BUF 4900: Internship

Course Description: Work experience with a company in the fashion industry, related to the student’s interest area. Students apply their formal education to professional situations in order to ease the transition into the work environment. Students keep a journal of their work, submit written analyses and meet periodically to discuss their experiences.

BUF 4500: Omni-channel Retailing

Course Description: Provides an in-depth analysis of the nature of distribution channels and their management of customer service at each stage. Topics include e-channel behavior; channel design; selection, motivation, and control of channel members, types of retailers, retailer marketing decisions, the future of retailing, and wholesaling. This course builds on knowledge gained in Consumer Behavior as retailing is focused on the consumer behavior experience and services provided to bring the best experiential services to their respective targeted demographics.  “Omni-channeling” retailing is the buzz word in the fashion industry that furthers the retailing experience to provide optimal customer service at all levels of the retail supply chain to maintain a competitive advantage.  

BUF 4700: Contemporary Issues in Fashion

Course Description: A senior level seminar course. Students investigate a specialized topic or topics related to the fashion industry. Research, discussion, and weekly readings will culminate in a final paper and presentation. Themes vary each semester. This course is designed to provide an exploration of contemporary issues that designers, merchandisers, product developers, and consumers confront as they create, wear, and discard fashion. The course emphasizes, but is not limited to, topics such as sustainability, globalization, and ethics. The objective of the course is to develop a dialogue on practices in fashion with a sense of sustainability, ethics and socially responsible manufacturing practices.

BUF 3500: Brand Image Marketing

Course Description: Investigates how to build, measure, and manage a brand. An exploration of visual literacy by considering the symbols and imagery used in formulating fashion brands and line identity. Explores the theoretical and practical use of images as a form of visual communication intended to convey specific messages about brand identity. This course is an attempt to discover how ideas
about identity are made, why some brand identities are more clearly understood than others, and how this ultimately affects consumer choice.

BUF 4300: Global Sourcing and International Trade

Course Description: An economic perspective of textile products, production and global sourcing will be discussed with emphasis on United States apparel industries.

BUF 3300: International Retail

Course Description: Key issues affecting international retailing with consideration of the global consumer’s welfare. Provides the student with a comprehensive view of retailing and an application of marketing concepts in a practical retail managerial environment. Retailing is changing, and the successful business will know how to identify, adapt, and plan with the changes, without moving away from its core competencies.

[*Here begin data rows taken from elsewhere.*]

Pathway: beta-Alanine metabolism - Campylobacter fetus subsp. fetus 04/554
KEGG pathway cft00410
Organism: Campylobacter fetus subsp. fetus 04/554 (Prokaryotes > Bacteria > Campylobacterota > Campylobacter)
Class: Metabolism > Metabolism of other amino acids

Reactions:
* beta-Alanine => Pantothenate. ATP + (R)-Pantoate + beta-Alanine <=> AMP + Diphosphate + Pantothenate (R02473, EC 6.3.2.1). Catalysed by pantoate--beta-alanine ligase: panC (CFF04554_1385).
* L-Aspartate => beta-Alanine. L-Aspartate <=> beta-Alanine + CO2 (R00489, EC 4.1.1.11). Catalysed by aspartate 1-decarboxylase: panD (CFF04554_0064).
reaction | equation | compartment | EC | gene rule | PMID
rxn05115_c: 5-carboxyamino-1-(5-phospho-D-ribosyl)imidazole carboxymutase | 5'-Phosphoribosyl-4-carboxy-5-aminoimidazole -> 5-phosphoribosyl-5-carboxyaminoimidazole + H+ | cytosol | 5.4.99.18 | smu:SMU_50 | -
rxn33490_c: Sulfate Adenylyltransferase | PPi + APS -> Sulfate + ATP | cytosol | 2.7.7.4 | gao:A2G06_08380 or gdj:Gdia_3126 or fer:FNB15_04195 or bvl:BF3285c1_0489 or gur:Gura_3828 | -
rxn35429_c: Adenylate Cyclase, Nucleus | ATP -> cAMP + PPi + H+ | cytosol | 4.6.1.1 | lfs:HFV01_24045 or dfl:DFE_0830 or lbo:LBWT_16550 or ter:Tery_3412 or len:LEP3755_10520 or bof:FQV39_14950 or aba:Acid345_2395 | -
rxn35443_c: Guanylate Cyclase, Nucleus | GTP -> cGMP + PPi + H+ | cytosol | 4.6.1.1, 4.6.1.2 | lfs:HFV01_24045 or dfl:DFE_0830 or lbo:LBWT_16550 or ter:Tery_3412 or len:LEP3755_10520 or bof:FQV39_14950 or aba:Acid345_2395 | -
rxn32386_c: Diphosphate 5-Phospho-Alpha-D-Ribosyltransferase | Guanine + PRPP -> PPi + H+ + GMP | cytosol | 2.4.2.22, 2.4.2.7, 2.4.2.8 | syf:Synpcc7942_2454 or pchi:PC41400_10305 or smu:SMU_14 or smu:SMU_1467 | -
rxn32176_c: Guanylate Kinase | GMP + ATP + H+ <-> GDP + ADP | cytosol | 2.7.4.8 | smu:SMU_478 | -
rxn30908_c: 5'-AMP nucleotidase | H2O + GMP <-> Guanosine + Phosphate | cytosol | 3.1.3.5 | llm:llmg_0192 or paee:R70331_06225 or stf:Ssal_01083 or bih:BIP78_1623 | -
rxn03039_c: 1-(5'-Phosphoribosyl)-5-Amino-4-Imidazolecarboxamide:Pyrophosphate Phosphoribosyltransferase | 5-Amino-4-imidazolecarboxyamide + PRPP -> AICAR + PPi + H+ | cytosol | 2.4.2.7 | syf:Synpcc7942_2454 or smu:SMU_1467 | -
rxn35698_c: 6-N-(1,2-Dicarboxyethyl)Amp Amp-Lyase | SAICAR <-> Fumarate + AICAR | cytosol | 4.3.2.2 | smu:SMU_59 | -
rxn27708_c: 6-N-(1,2-dicarboxyethyl)AMP AMP-lyase | Adenylosuccinate <-> AMP + Fumarate | cytosol | 4.3.2.2 | smu:SMU_59 | -
rxn27692_c: 10-Formyltetrahydrofolate:5'-phosphoribosyl-5-amino-4- | 10-Formyltetrahydrofolate + AICAR <-> FAICAR + Tetrahydrofolate | cytosol | 2.1.2.3 | smj:SMULJ23_0032 | -
rxn32750_c: Phosphoribosylglycinamide Formyltransferase | 10-Formyltetrahydrofolate + GAR <-> H+ + Tetrahydrofolate + N-Formyl-GAR | cytosol | 2.1.2.2 | sie:SCIM_0026 | -
rxn32174_c: Phosphoribosylformylglycinamidine Synthase | N-Formyl-GAR + H2O + ATP + L-Glutamine -> 5'-Phosphoribosylformylglycinamidine + ADP + Phosphate + L-Glutamate + H+ | cytosol | 6.3.5.3 | smc:SmuNN2025_0026 | -
rxn32851_c: Phosphoribosylformylglycinamidine Cyclo-Ligase | ATP + 5'-Phosphoribosylformylglycinamidine <-> ADP + Phosphate + H+ + AIR | cytosol | 6.3.3.1 | bpro:PMF13cell1_05378 or clt:CM240_2724 or smc:SmuNN2025_0029 | -
rxn05114_c: 5-Amino-1-(5-Phospho-D-Ribosyl)Imidazole:Carbon-Dioxide Ligase (Adp-Forming) | AIR + ATP + H2CO3 -> 5-phosphoribosyl-5-carboxyaminoimidazole + ADP + Phosphate + 2 H+ | cytosol | 6.3.4.18 | smj:SMULJ23_0042 | -
rxn30710_c: IMP 1,2-hydrolase (decyclizing) | FAICAR -> H2O + IMP | cytosol | 2.1.2.3, 3.5.4.10 | smj:SMULJ23_0032 | -
rxn30907_c: 5'-AMP nucleotidase | IMP + H2O <-> Inosine + Phosphate | cytosol | 3.1.3.5, 3.1.3.99 | llm:llmg_0192 or paee:R70331_06225 or stf:Ssal_01083 or bih:BIP78_1623 | -
rxn31942_c: Adenosine Deaminase | H2O + H+ + Adenosine <-> NH3 + Inosine | cytosol | 3.5.4.4 | smj:SMULJ23_0760 | -
rxn27686_c: ADENYLOSUCCINATE-SYNTHASE-RXN | GTP + L-Aspartate + IMP -> Adenylosuccinate + Phosphate + GDP + 2 H+ | cytosol | 6.3.4.4 | smu:SMU_268 | -
rxn27944_c: IMP dehydrogenase | H2O + NAD + IMP <-> NADH + H+ + XMP | cytosol | 1.1.1.205 | alm:AO498_04495 or smu:SMU_2157 | -
rxn27919_c: Gmp Synthetase | XMP + ATP + NH3 -> PPi + AMP + 3 H+ + GMP | cytosol | 6.3.4.1, 6.3.5.2 | smu:SMU_1066 or smut:SMUGS5_05460 | -
rxn38134_c: GMP synthase | H2O + ATP + L-Glutamine + XMP -> PPi + AMP + L-Glutamate + 3 H+ + GMP | cytosol | 6.3.5.2 | smu:SMU_1066 or smut:SMUGS5_05460 | -
rxn33762_c: Xanthosine 5'-Phosphate Phosphohydrolase | H2O + XMP -> Xanthosine + Phosphate | cytosol | 3.1.3.5 | llm:llmg_0192 or paee:R70331_06225 or stf:Ssal_01083 or bih:BIP78_1623 | -
rxn31973_c: 5'-Nucleotidase | H2O + AMP -> Adenosine + Phosphate | cytosol | 3.1.3.5 | llm:llmg_0192 or paee:R70331_06225 or stf:Ssal_01083 or bih:BIP78_1623 | -
rxn30188_c: Purine Nucleoside Phosphorylase | Phosphate + Adenosine <-> Adenine + Ribose 1-phosphate | cytosol | 2.4.2.1 | smc:SmuNN2025_0826 or smc:SmuNN2025_0824 | -
rxn38024_c: ADENPRIBOSYLTRAN-RXN | Adenine + PRPP -> PPi + AMP + H+ | cytosol | 2.4.2.7, 2.4.2.8 | syf:Synpcc7942_2454 or smu:SMU_14 or smu:SMU_1467 | -
rxn01859_c: Deoxyadenosine:orthophosphate ribosyltransferase | Adenine + deoxyribose-1-phosphate -> Phosphate + Deoxyadenosine | cytosol | 2.4.2.1 | smc:SmuNN2025_0826 or smc:SmuNN2025_0824 | -
rxn32204_c: Deoxyadenosine Aminohydrolase | H2O + H+ + Deoxyadenosine <-> NH3 + Deoxyinosine | cytosol | 3.5.4.4 | smj:SMULJ23_0760 | -
rxn01358_c: Inosine:Phosphate Alpha-D-Ribosyltransferase | HYXN + Ribose 1-phosphate -> Phosphate + Inosine | cytosol | 2.4.2.1, 2.4.2.15 | smc:SmuNN2025_0826 or smc:SmuNN2025_0824 | -
rxn33382_c: Xanthosine:Orthophosphate Ribosyltransferase | XAN + Ribose 1-phosphate -> Phosphate + Xanthosine | cytosol | 2.4.2.-, 2.4.2.1 | smc:SmuNN2025_0826 or smc:SmuNN2025_0824 | -
rxn30189_c: Purine Nucleoside Phosphorylase | Guanine + Ribose 1-phosphate -> Phosphate + Guanosine | cytosol | 2.4.2.1, 2.4.2.15 | smc:SmuNN2025_0826 or smc:SmuNN2025_0824 | -
rxn33474_c: 2'-Deoxyadenosine 5'-monophosphate phosphohydrolase | dAMP + H2O -> Deoxyadenosine + Phosphate | cytosol | 3.1.3.5 | llm:llmg_0192 or paee:R70331_06225 or stf:Ssal_01083 or bih:BIP78_1623 | -
rxn27688_c: Adenylylsulfate Kinase | ATP + APS <-> ADP + 3-phosphoadenylylsulfate + H+ | cytosol | 2.7.1.25 | gdj:Gdia_3126 or fer:FNB15_04195 or bvl:BF3285c1_0489 or gur:Gura_3828 | -
rxn33193_c: Gtp Diphosphokinase | ATP + GTP <-> AMP + 2 H+ + Guanosine 5'-triphosphate,3'-diphosphate | cytosol | 2.7.6.5 | smu:SMU_2044 or smc:SmuNN2025_1101 or lai:LAC30SC_07970 or smu:SMU_1046c | -
rxn33412_c: Guanosine-5'-Triphosphate,3'-Diphosphate Pyrophosphatase | Guanosine 5'-triphosphate,3'-diphosphate + H2O -> Guanosine 3',5'-bis(diphosphate) + Phosphate + H+ | cytosol | 3.6.1.11, 3.6.1.40 | tav:G4V39_10830 | -
rxn33062_c: Guanosine-3',5'-bis(diphosphate) 3'-pyrophosphohydrolase | H2O + Guanosine 3',5'-bis(diphosphate) -> PPi + GDP | cytosol | 3.1.7.2 | smu:SMU_2044 | -
rxn33365_c: Xmp:Pyrophosphate Phosphoribosyltransferase | XAN + PRPP -> PPi + H+ + XMP | cytosol | 2.4.2.22, 2.4.2.8 | pchi:PC41400_10305 or smu:SMU_14 | -
rxn38233_c: 3.6.4.9-RXN | H2O + ATP -> ADP + Phosphate + H+ | cytosol | 3.6.1.15, 3.6.1.3, 3.6.1.5 | saf:SULAZ_1426 or smut:SMUGS5_01850 or for:FORMB_14100 or sagr:SAIL_4670 | -
rxn28560_c: Adp-Ribose Pyrophosphatase | ADPribose + H2O -> AMP + 2 H+ + ribose-5-phosphate | cytosol | 3.6.1.-, 3.6.1.13, 3.6.1.21 | sula:BFU36_10370 or smu:SMU_1634c | -
rxn30429_c: 2'-Deoxyguanosine 5'-diphosphate:oxidized-thioredoxin | GDP + trdrd <-> H2O + dGDP + trdox | cytosol | 1.17.4.1 | abi:Aboo_1160 or smu:SMU_667 or jpo:G7058_09485 or smc:SmuNN2025_1323 | -
rxn32939_c: Dgmp Phosphotransferase | ATP + dGMP + H+ <-> ADP + dGDP | cytosol | 2.7.4.12, 2.7.4.8 | smu:SMU_478 | -
rxn35430_c: dATP:pyruvate O2-phosphotransferase | Phosphoenolpyruvate + H+ + dGDP <-> Pyruvate + dGTP | cytosol | 2.7.1.40 | smu:SMU_1190 | -
rxn35442_c: GTP:pyruvate 2-O-phosphotransferase | GDP + Phosphoenolpyruvate + H+ <-> Pyruvate + GTP | cytosol | 2.7.1.40 | smu:SMU_1190 | -
rxn35439_c: dATP:pyruvate 2-O-phosphotransferase | Phosphoenolpyruvate + H+ + dADP <-> Pyruvate + dATP | cytosol | 2.7.1.40 | smu:SMU_1190 | -
rxn32974_c: 2'-Deoxyguanosine 5'-triphosphate diphosphohydrolase | H2O + dGTP -> PPi + 2 H+ + dGMP | cytosol | 3.6.1.-, 3.6.1.19 | ntr:B0W44_04475 or smj:SMULJ23_0419 | -
rxn32378_c: 2'-Deoxyguanosine 5'-monophosphate phosphohydrolase | H2O + dGMP -> Deoxyguanosine + Phosphate | cytosol | 3.1.3.5 | llm:llmg_0192 or paee:R70331_06225 or stf:Ssal_01083 or bih:BIP78_1623 | -
rxn30428_c: 2'-Deoxyadenosine 5'-diphosphate:oxidized-thioredoxin | ADP + trdrd <-> H2O + dADP + trdox | cytosol | 1.17.4.1 | abi:Aboo_1160 or smu:SMU_667 or jpo:G7058_09485 or smc:SmuNN2025_1323 | -
rxn32473_c: Atp:Damp Phosphotransferase | ATP + H+ + dAMP <-> ADP + dADP | cytosol | 2.7.4.11, 2.7.4.3 | smu:SMU_2005 | -
rxn01446_c: Deoxyguanosine:orthophosphate ribosyltransferase | deoxyribose-1-phosphate + Guanine -> Phosphate + Deoxyguanosine | cytosol | 2.4.2.1, 2.4.2.4 | smc:SmuNN2025_0826 or smc:SmuNN2025_0824 | -
rxn01985_c: Deoxyinosine:orthophosphate ribosyltransferase | HYXN + deoxyribose-1-phosphate -> Deoxyinosine + Phosphate | cytosol | 2.4.2.1, 2.4.2.4 | smc:SmuNN2025_0826 or smc:SmuNN2025_0824 | -
rxn27685_c: Adenylokinase | ATP + AMP + H+ <-> 2 ADP | cytosol | 2.7.4.3 | smu:SMU_2005 | -
rxn28100_c: Glutamine Ribosylpyrophosphate 5-Phosphate Amidotransferase | H2O + L-Glutamine + PRPP -> 5-Phosphoribosylamine + PPi + L-Glutamate + H+ | cytosol | 2.4.2.14 | smu:SMU_32 | -
rxn27916_c: Phosphoribosylglycinamide Synthetase | ATP + Glycine + 5-Phosphoribosylamine -> ADP + Phosphate + H+ + GAR | cytosol | 6.3.4.13 | smu:SMU_48 | -
rxn32969_c: Hypoxanthine Phosphoribosyltransferase | PRPP + HYXN -> PPi + H+ + IMP | cytosol | 2.4.2.8 | smu:SMU_14 | -
rxn35431_c: APS:ATP adenylyltransferase | ATP + APS -> AppppA + Sulfate + H+ | cytosol | 2.7.7.53 | cef:CE0265 | -
rxn35428_c: ADP:ATP adenylyltransferase | ATP + ADP -> Phosphate + H+ + AppppA | cytosol | 2.7.7.53 | cef:CE0265 | -
rxn02518_c: 2'-Deoxyinosine-5'-triphosphate pyrophosphohydrolase | dITP + H2O -> dIMP + PPi + 2 H+ | cytosol | 3.6.1.-, 3.6.1.19 | ntr:B0W44_04475 or smj:SMULJ23_0419 | -
rxn01962_c: XTP pyrophosphohydrolase | XTP + H2O -> PPi + 2 H+ + XMP | cytosol | 3.6.1.-, 3.6.1.19, 3.6.1.66 | ntr:B0W44_04475 or smj:SMULJ23_0419 | -
rxn33568_c: GTP diphosphohydrolase (diphosphate-forming) | H2O + GTP -> PPi + 2 H+ + GMP | cytosol | 3.6.1.19, 3.6.1.8 | ntr:B0W44_04475 or smj:SMULJ23_0419 | -
rxn32148_c: Inosine 5'-triphosphate pyrophosphohydrolase | H2O + ITP -> PPi + 2 H+ + IMP | cytosol | 3.6.1.-, 3.6.1.19, 3.6.1.8 | ntr:B0W44_04475 or smj:SMULJ23_0419 | -
rxn37546_c: Phosphoribosylaminoimidazole-Succinocarboxamide Synthetase | ATP + L-Aspartate + 5'-Phosphoribosyl-4-carboxy-5-aminoimidazole -> SAICAR + ADP + Phosphate + 2 H+ | cytosol | 6.3.2.6 | smj:SMULJ23_0025 | -
rxn19339_c: 2',3'-Cyclic GMP 3'-nucleotidohydrolase | 2',3'-Cyclic GMP + H2O <-> Gp + H+ | cytosol | 3.1.4.16 | stf:Ssal_01083 | -
rxn17765_c: 3'-nucleotidase (GMP) | H2O + Gp -> Phosphate + Guanosine | cytosol | 3.1.3.6 | stf:Ssal_01083 | -
rxn19338_c: 2',3'-Cyclic AMP 3'-nucleotidohydrolase | 2',3'-Cyclic AMP + H2O <-> 3'-AMP + H+ | cytosol | 3.1.4.16 | stf:Ssal_01083 | -
rxn17763_c: 3'-Adenosine monophosphate phosphohydrolase | H2O + 3'-AMP -> Phosphate + Adenosine | cytosol | 3.1.3.6 | stf:Ssal_01083 | -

BUF 3100: Trend and Social Media

Course Description: An overview and analysis of current color, fiber, and fashion trends, as well as their impact upon sales forecasting. Students will research, analyze, and develop fashion forecasts related to specific seasons in the apparel industry. Students will learn how to forecast future trends in color, fabric, silhouettes, and textures and how to incorporate their findings into a specific trend forecast and correlating merchandising plan inclusive of mood boards, flat sketches, and spec details. Students will also learn how to develop those ideas into a format that can be understood by pattern makers and other producers at the primary level of fashion.